Thousands of Palestinian laborers refused to pass through a West Bank checkpoint in protest of overcrowding and bad treatment from Israeli guards. A day later, their demands were met at the privatized checkpoint, but many believe the improvements won’t last long.

Palestinian laborers arrive at the first of eight metal carousels they must pass through in the Sha’ar Ephraim checkpoint separating the West Bank and Israel, December 22, 2014. (Oren Ziv/Activestills.org)

Palestinian laborers arrive at the first of eight metal carousels they must pass through in the Sha’ar Ephraim checkpoint separating the West Bank and Israel, December 22, 2014. (Oren Ziv/Activestills.org)

The Palestinian laborers passing through the “Sha’ar Ephraim” checkpoint in the early morning are a strange sight by any standard. Those passing through before dawn mostly look stressed, busy, tired and retreated into themselves. “The hour or two spent inside the checkpoint are more difficult than an entire work day,” one of the workers told me Monday morning. But that wasn’t the case on Monday.

Following a strike that took place a day earlier, in which thousands of workers from the Tulkarm, Nablus and Jenin areas decided not to cross into Israel in protest of their treatment at the checkpoint, they walked around with smiles and a sense of victory showing on their faces. They said it was as if a magic wand had been waved; their treatment inside the checkpoint suddenly improved. Inspection points were suddenly operating efficiently, and the guards were treating the elderly and women with respect — exactly as they demanded in their strike the day before.

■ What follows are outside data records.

Interactions and regulation (reference wiring, genes placed by orthology)
- IL6 activates IL6R.
- IL6R indirectly activates STAT3.
- STAT3 induces expression of HIF1A.
- IFNG activates IFNGR1/IFNGR2.
- IFNGR1/IFNGR2 indirectly activates RELA/NFKB1.
- RELA/NFKB1 induces expression of HIF1A.
- INS/EGF/IGF1 activates INSR group (INSR, EGFR, IGF1R, ERBB2).
- INSR group indirectly activates MAP2K1/MAP2K2 and PIK3CA group (PIK3CA, PIK3CB, PIK3CD, PIK3R2, PIK3R3, PIK3R1).
- MAP2K1/MAP2K2 activates MAPK6/MAPK3/MAPK1.
- MAPK6/MAPK3/MAPK1 activates MKNK2/MOB3C.
- MAPK6/MAPK3/MAPK1 inhibits EIF4EBP1.
- MKNK2/MOB3C activates EIF4E group (EIF4E, EIF4E1B, EIF4E2, 105857723 [EIF4E], 105863198 [EIF4E], 105873486 [EIF4E]).
- EIF4EBP1 inhibits EIF4E group.
- PIK3CA group activates AKT1/AKT3/AKT2.
- AKT1/AKT3/AKT2 indirectly activates MTOR.
- MTOR activates RPS6KB2/RPS6KB1.
- MTOR inhibits EIF4EBP1.
- RPS6KB2/RPS6KB1 activates RPS6.
- Lipopolysaccharide activates TLR4.
- TLR4 indirectly activates RELA/NFKB1.
- The complex of VHL + RBX1 + ELOB + ELOC/105882826 [ELOC] inhibits HIF1A by ubiquitination.
- Nitric oxide inhibits EGLN1/EGLN3/EGLN2.
- EGLN1/EGLN3/EGLN2 activates HIF1A.
- Oxygen activates EGLN1/EGLN3/EGLN2.
- Fe2+ activates EGLN1/EGLN3/EGLN2.
- The complex of ARNT + EP300/CREBBP + HIF1A induces expression of TIMP1, LTBR, EPO, TFRC, VEGFA, FLT1, EGF, SERPINE1, ANGPT1/ANGPT2/ANGPT4, TEK, EDN1, NOS2, NOS3, HMOX1, NPPA, SLC2A1, PDK1, HK1 group (HK1, HKDC1, HK3, HK2), PFKP group (PFKP, PFKM, PFKL, 105860408 [pfkA]), GAPDH, ALDOC/ALDOA/ALDOB, PGK1/PGK2, PFKFB3, LDHAL6B group (LDHAL6B, LDHAL6A, LDHA, LDHB, 105879955 [LDH]), BCL2, CDKN1A/CDKN1B and ENO2/ENO3/ENO1.
- Ascorbate activates EGLN1/EGLN3/EGLN2.
- 2-Oxoglutarate activates EGLN1/EGLN3/EGLN2.
- CYBB activates Superoxide.
- Superoxide activates PLCG1/PLCG2.
- PLCG1/PLCG2 activates Diacylglycerol and D-myo-Inositol 1,4,5-trisphosphate.
- Diacylglycerol activates PRKCA/PRKCB/PRKCG.
- PRKCA/PRKCB/PRKCG activates MTOR.
- PRKCA/PRKCB/PRKCG inhibits EGLN1/EGLN3/EGLN2.
- Calcium cation activates CAMK2B group (CAMK2B, CAMK2G, CAMK2D, CAMK2A).
- CAMK2B group activates EP300/CREBBP.
- PDK1 inhibits PDHA2/PDHA1/PDHB by phosphorylation.

Genes
- LDHAL6B (105868617): L-lactate dehydrogenase A-like 6B [K00016; EC 1.1.1.27]
- LDHAL6A (105879954): L-lactate dehydrogenase A-like 6A [K00016; EC 1.1.1.27]
- 105879955: L-lactate dehydrogenase [K00016; EC 1.1.1.27]
- LDHA (105879956): L-lactate dehydrogenase A chain isoform X1 [K00016; EC 1.1.1.27]
- LDHB (105882806): LOW QUALITY PROTEIN: L-lactate dehydrogenase B chain [K00016; EC 1.1.1.27]
- GAPDH (105869010): glyceraldehyde-3-phosphate dehydrogenase [K00134; EC 1.2.1.12]
- PDHA2 (105870784): pyruvate dehydrogenase E1 component subunit alpha, testis-specific form, mitochondrial [K00161; EC 1.2.4.1]
- PDHA1 (105882374): pyruvate dehydrogenase E1 component subunit alpha, somatic form, mitochondrial [K00161; EC 1.2.4.1]
- PDHB (105884921): pyruvate dehydrogenase E1 component subunit beta, mitochondrial [K00162; EC 1.2.4.1]
- HMOX1 (105883699): heme oxygenase 1 [K00510; EC 1.14.14.18]
- HK1 (105870209): hexokinase-1 isoform X1 [K00844; EC 2.7.1.1]
- HKDC1 (105870210): putative hexokinase HKDC1 isoform X1 [K00844; EC 2.7.1.1]
- HK3 (105883841): hexokinase-3 isoform X1 [K00844; EC 2.7.1.1]
- HK2 (105884567): hexokinase-2 [K00844; EC 2.7.1.1]
- 105860408: LOW QUALITY PROTEIN: ATP-dependent 6-phosphofructokinase, platelet type-like [K00850; EC 2.7.1.11]
- PFKP (105860410): ATP-dependent 6-phosphofructokinase, platelet type isoform X1 [K00850; EC 2.7.1.11]
- PFKM (105867117): ATP-dependent 6-phosphofructokinase, muscle type isoform X1 [K00850; EC 2.7.1.11]
- PFKL (105879095): ATP-dependent 6-phosphofructokinase, liver type [K00850; EC 2.7.1.11]
- PIK3CA (105855821): phosphatidylinositol 4,5-bisphosphate 3-kinase catalytic subunit alpha isoform isoform X1 [K00922; EC 2.7.1.153]
- PIK3CB (105862660): phosphatidylinositol 4,5-bisphosphate 3-kinase catalytic subunit beta isoform isoform X1 [K00922; EC 2.7.1.153]
- PIK3CD (105886063): phosphatidylinositol 4,5-bisphosphate 3-kinase catalytic subunit delta isoform isoform X1 [K00922; EC 2.7.1.153]
- PGK1 (105866150): phosphoglycerate kinase 1 [K00927; EC 2.7.2.3]
- PGK2 (105869206): phosphoglycerate kinase 2 [K00927; EC 2.7.2.3]
- PFKFB3 (105858232): 6-phosphofructo-2-kinase/fructose-2, 6-bisphosphatase 3 isoform X1 [K01103; EC 2.7.1.105, 3.1.3.46]
- PLCG1 (105865830): 1-phosphatidylinositol 4,5-bisphosphate phosphodiesterase gamma-1 isoform X1 [K01116; EC 3.1.4.11]
- ALDOC (105857954): fructose-bisphosphate aldolase C [K01623; EC 4.1.2.13]
- ALDOA (105871119): fructose-bisphosphate aldolase A isoform X1 [K01623; EC 4.1.2.13]
- ALDOB (105873756): fructose-bisphosphate aldolase B [K01623; EC 4.1.2.13]
- ENO2 (105868998): gamma-enolase [K01689; EC 4.2.1.11]
- ENO3 (105879272): beta-enolase [K01689; EC 4.2.1.11]
- ENO1 (105886077): alpha-enolase isoform X1 [K01689; EC 4.2.1.11]
- BCL2 (105876728): apoptosis regulator Bcl-2 [K02161]
- NFKB1 (105874819): nuclear factor NF-kappa-B p105 subunit isoform X1 [K02580]
- PIK3R2 (105855026): phosphatidylinositol 3-kinase regulatory subunit beta [K02649]
- PIK3R3 (105877483): phosphatidylinositol 3-kinase regulatory subunit gamma isoform X1 [K02649]
- PIK3R1 (105881219): phosphatidylinositol 3-kinase regulatory subunit alpha isoform X1 [K02649]
- PRKCA (105861618): protein kinase C alpha type isoform X1 [K02677; EC 2.7.11.13]
- RPS6 (105874134): 40S ribosomal protein S6 [K02991]
- LTBR (105869062): tumor necrosis factor receptor superfamily member 3 isoform X2 [K03159]
- EIF4E (105856581): eukaryotic translation initiation factor 4E [K03259]
- 105857723: translation initiation factor 4E [K03259]
- 105863198: translation initiation factor 4E [K03259]
- 105873486: translation initiation factor 4E [K03259]
- EIF4E1B (105880452): eukaryotic translation initiation factor 4E type 1B [K03259]
- EIF4E2 (105886161): eukaryotic translation initiation factor 4E type 2 isoform X1 [K03259]
- RBX1 (105858549): E3 ubiquitin-protein ligase RBX1 [K03868; EC 2.3.2.32]
- CUL2 (105871977): cullin-2 [K03870]
- VHL (105869051): von Hippel-Lindau disease tumor suppressor [K03871]
- ELOC (105854799): transcription elongation factor B polypeptide 1 [K03872]
- 105882826: transcription elongation factor B polypeptide 1-like [K03872]
- ELOB (105859700): transcription elongation factor B polypeptide 2 [K03873]
- SERPINE1 (105868415): plasminogen activator inhibitor 1 [K03982]
- EGF (105872305): LOW QUALITY PROTEIN: pro-epidermal growth factor [K04357]
- EGFR (105877217): epidermal growth factor receptor isoform X1 [K04361; EC 2.7.10.1]
- MAP2K1 (105868083): dual specificity mitogen-activated protein kinase kinase 1 [K04368; EC 2.7.12.2]
- MAP2K2 (105873938): dual specificity mitogen-activated protein kinase kinase 2 [K04369; EC 2.7.12.2]
- MAPK6 (105870697): mitogen-activated protein kinase 1/3 [K04371; EC 2.7.11.24]
- MAPK3 (105871124): mitogen-activated protein kinase 3 [K04371; EC 2.7.11.24]
- MAPK1 (105877796): mitogen-activated protein kinase 1 [K04371; EC 2.7.11.24]
- MKNK2 (105860751): MAP kinase-interacting serine/threonine-protein kinase 2 [K04372; EC 2.7.11.1]
- MOB3C (105877503): MOB kinase activator 3C isoform X1 [K04372; EC 2.7.11.1]
- AKT1 (105861093): RAC-alpha serine/threonine-protein kinase isoform X1 [K04456; EC 2.7.11.1]
- AKT3 (105863738): RAC-gamma serine/threonine-protein kinase isoform X1 [K04456; EC 2.7.11.1]
- AKT2 (105876768): RAC-beta serine/threonine-protein kinase isoform X1 [K04456; EC 2.7.11.1]
- EP300 (105858560): histone acetyltransferase p300 [K04498; EC 2.3.1.48]
- CREBBP (105859673): CREB-binding protein isoform X1 [K04498; EC 2.3.1.48]
- CAMK2B (105858406): calcium/calmodulin-dependent protein kinase type II subunit beta isoform X1 [K04515; EC 2.7.11.17]
- CAMK2G (105868864): calcium/calmodulin-dependent protein kinase type II subunit gamma isoform X1 [K04515; EC 2.7.11.17]
- CAMK2D (105879489): calcium/calmodulin-dependent protein kinase type II subunit delta isoform X2 [K04515; EC 2.7.11.17]
- CAMK2A (105885735): calcium/calmodulin-dependent protein kinase (CaM kinase) II [K04515; EC 2.7.11.17]
- INS (105859822): insulin [K04526]
- INSR (105869687): insulin receptor [K04527; EC 2.7.10.1]
- IFNG (105880942): interferon gamma [K04687]
- RPS6KB2 (105867475): ribosomal protein S6 kinase beta-2 [K04688; EC 2.7.11.1]
- RPS6KB1 (105874527): ribosomal protein S6 kinase beta-1 isoform X1 [K04688; EC 2.7.11.1]
- STAT3 (105859419): signal transducer and activator of transcription 3 isoform X1 [K04692]
- RELA (105878531): transcription factor p65 isoform X1 [K04735]
- IL6R (105873204): interleukin-6 receptor subunit alpha [K05055]
- ERBB2 (105872099): receptor tyrosine-protein kinase erbB-2 [K05083; EC 2.7.10.1]
- IGF1R (105871266): insulin-like growth factor 1 receptor isoform X1 [K05087; EC 2.7.10.1]
- FLT1 (105858897): LOW QUALITY PROTEIN: vascular endothelial growth factor receptor 1 [K05096; EC 2.7.10.1]
- TEK (105871174): angiopoietin-1 receptor [K05121; EC 2.7.10.1]
- IFNGR1 (105860595): LOW QUALITY PROTEIN: interferon gamma receptor 1 [K05132]
- IFNGR2 (105861514): interferon gamma receptor 2 isoform X1 [K05133]
- IL6 (105875882): interleukin-6 [K05405]
- EPO (105868215): erythropoietin [K05437]
- VEGFA (105875869): vascular endothelial growth factor A [K05448]
- IGF1 (105875567): insulin-like growth factor I isoform X1 [K05459]
- ANGPT1 (105883274): angiopoietin-1 isoform X1 [K05465]
- ANGPT2 (105881507): angiopoietin-2 isoform X1 [K05466]
- ANGPT4 (105866027): angiopoietin-4 [K05467]
- PLCG2 (105859475): 1-phosphatidylinositol 4,5-bisphosphate phosphodiesterase gamma-2 [K05859; EC 3.1.4.11]
- TFRC (105879830): transferrin receptor protein 1 isoform X1 [K06503]
- CDKN1B (105876702): cyclin-dependent kinase inhibitor 1B [K06624]
- CDKN1A (105861439): cyclin-dependent kinase inhibitor 1 [K06625]
- MTOR (105886039): serine/threonine-protein kinase mTOR isoform X1 [K07203; EC 2.7.11.1]
- EIF4EBP1 (105870389): eukaryotic translation initiation factor 4E-binding protein 1 [K07205]
- SLC2A1 (105862274): solute carrier family 2, facilitated glucose transporter member 1 [K07299]
- HIF1A (105878319): hypoxia-inducible factor 1-alpha isoform X1 [K08268]
- EPAS1 (105866518): endothelial PAS domain-containing protein 1 isoform X1 [K09095]
- ARNT (105873069): LOW QUALITY PROTEIN: aryl hydrocarbon receptor nuclear translocator [K09097]
- EGLN1 (105856453): LOW QUALITY PROTEIN: egl nine homolog 1 [K09592; EC 1.14.11.29]
- EGLN3 (105875955): egl nine homolog 3 [K09592; EC 1.14.11.29]
- EGLN2 (105876751): egl nine homolog 2 [K09592; EC 1.14.11.29]
- TLR4 (105873668): toll-like receptor 4 isoform X1 [K10160]
- PDK1 (105880731): pyruvate dehydrogenase kinase isoform 1 [K12077; EC 2.7.11.2]
- NPPA (105882715): natriuretic peptides A [K12334]
- NOS2 (105857991): nitric oxide synthase, inducible isoform X1 [K13241; EC 1.14.13.39]
- NOS3 (105883168): nitric oxide synthase, endothelial isoform X1 [K13242; EC 1.14.13.39]
- EDN1 (105865255): endothelin-1 [K16366]
- TIMP1 (105862201): metalloproteinase inhibitor 1 [K16451]
- PRKCB (105879718): protein kinase C beta type isoform X1 [K19662; EC 2.7.11.13]
- PRKCG (105874723): protein kinase C gamma type [K19663; EC 2.7.11.13]
- CYBB (105855598): cytochrome b-245 heavy chain [K21421; EC 1.-.-.-]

The workers crowded outside the checkpoint — who were waiting for their employers to pick them up or for vans to take them to Tel Aviv and central Israel — were calm and appeared satisfied. “This is all because of the strike,” said one man with whom I spoke. But nobody was rushing to celebrate: “Two weeks, a month, two months — everything will go back to the way it was. Until the next strike,” said A., a resident of Jenin. Others we spoke to expressed similar sentiments.

The Palestinian laborers probably know what they’re talking about. Four or five years ago they struck for a day and refused to return. Thousands of workers lost a day’s worth of low wages in central Israel because they refused to accept the daily humiliation they were forced to endure at the checkpoint. When I spoke with them at the time they thought the improvements would be more permanent. A few years later, the laborers feel that without a strike every once in a while the situation will deteriorate all over again. To the best of my knowledge, it is the only checkpoint at which laborers organized such a strike — certainly two strikes.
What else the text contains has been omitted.